N-Glycan biosynthesis in an organism or community that the file does not name
Subsystem of NausubeliERTm2 (maureencarey/paradigm), a genome-scale metabolic model of an organism or community that the file does not name. It holds 4 reactions and 3 genes.
The model file names no subsystems; reactions are grouped by the subsystem or pathway that their identifiers have in BiGG, VMH, KEGG or MetaCyc.

reaction | equation | compartment | EC | gene rule | PMID
GLCNACPT: UDP-GlcNAc:dolichyl-phosphate N-acetylglucosaminephosphotransferase | Dolichol phosphate C15H27O4P + 2 H+ + UDP-N-acetyl-D-glucosamine -> PP-Dol(-a1)GlcNAc + UMP | cytosol | - | NERG_02390-t26_1-p1 | -
DOLASNT: Dolichyl-diphosphooligosaccharide-protein glycotransferase | Asn X Ser FSLASH Thr l + PP-Dol(-a1)GlcNAc(4-b1)GlcNAc(4-b1)Man[(6-a1)Man[(6-a1)Man(2-a1)Man](3-a1)Man(2-a1)Man](3-a1)Man(2-a1)Man(2-a1)Man(3-a1)Glc(3-a1)Glc(2-a1)Glc -> Asn(-b1)GlcNAc(4-b1)GlcNAc(4-b1)Man[(6-a1)Man[(6-a1)Man(2-a1)Man](3-a1)Man(2-a1)Man](3-a1)Man(2-a1)Man(2-a1)Man(3-a1)Glc(3-a1)Glc(2-a1)Glc + Dolichyl diphosphate + 3 H+ | cytosol | - | NERG_01425-t26_1-p1 | -
DOLPMT: Dolichyl-phosphate beta-D-mannosyltransferase | Dolichol phosphate C15H27O4P + GDP-D-mannose -> Dolichyl phosphate D mannose + GDP | cytosol | - | NERG_01809-t26_1-p1 | -
UDPDOLPT: Dolichyl-phosphate beta-glucosyltransferase | Dolichol phosphate C15H27O4P + UDPglucose -> Dolichyl beta-D-glucosyl phosphate + UDP | cytosol | 2.4.1.117 | NERG_01809-t26_1-p1 | -

Genes: NERG_02390-t26_1-p1, NERG_01425-t26_1-p1, NERG_01809-t26_1-p1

━━━━━━━━━━━━━━━━━━━━━━━━━━━━━━

## Required work
Give back exactly the lines from the one containing "N-acetylglucosaminephosphotransferase | Dolichol" through the last line of the records.

## Response to the task
GLCNACPT: UDP-GlcNAc:dolichyl-phosphate N-acetylglucosaminephosphotransferase | Dolichol phosphate C15H27O4P + 2 H+ + UDP-N-acetyl-D-glucosamine -> PP-Dol(-a1)GlcNAc + UMP | cytosol | - | NERG_02390-t26_1-p1 | -
DOLASNT: Dolichyl-diphosphooligosaccharide-protein glycotransferase | Asn X Ser FSLASH Thr l + PP-Dol(-a1)GlcNAc(4-b1)GlcNAc(4-b1)Man[(6-a1)Man[(6-a1)Man(2-a1)Man](3-a1)Man(2-a1)Man](3-a1)Man(2-a1)Man(2-a1)Man(3-a1)Glc(3-a1)Glc(2-a1)Glc -> Asn(-b1)GlcNAc(4-b1)GlcNAc(4-b1)Man[(6-a1)Man[(6-a1)Man(2-a1)Man](3-a1)Man(2-a1)Man](3-a1)Man(2-a1)Man(2-a1)Man(3-a1)Glc(3-a1)Glc(2-a1)Glc + Dolichyl diphosphate + 3 H+ | cytosol | - | NERG_01425-t26_1-p1 | -
DOLPMT: Dolichyl-phosphate beta-D-mannosyltransferase | Dolichol phosphate C15H27O4P + GDP-D-mannose -> Dolichyl phosphate D mannose + GDP | cytosol | - | NERG_01809-t26_1-p1 | -
UDPDOLPT: Dolichyl-phosphate beta-glucosyltransferase | Dolichol phosphate C15H27O4P + UDPglucose -> Dolichyl beta-D-glucosyl phosphate + UDP | cytosol | 2.4.1.117 | NERG_01809-t26_1-p1 | -

Genes: NERG_02390-t26_1-p1, NERG_01425-t26_1-p1, NERG_01809-t26_1-p1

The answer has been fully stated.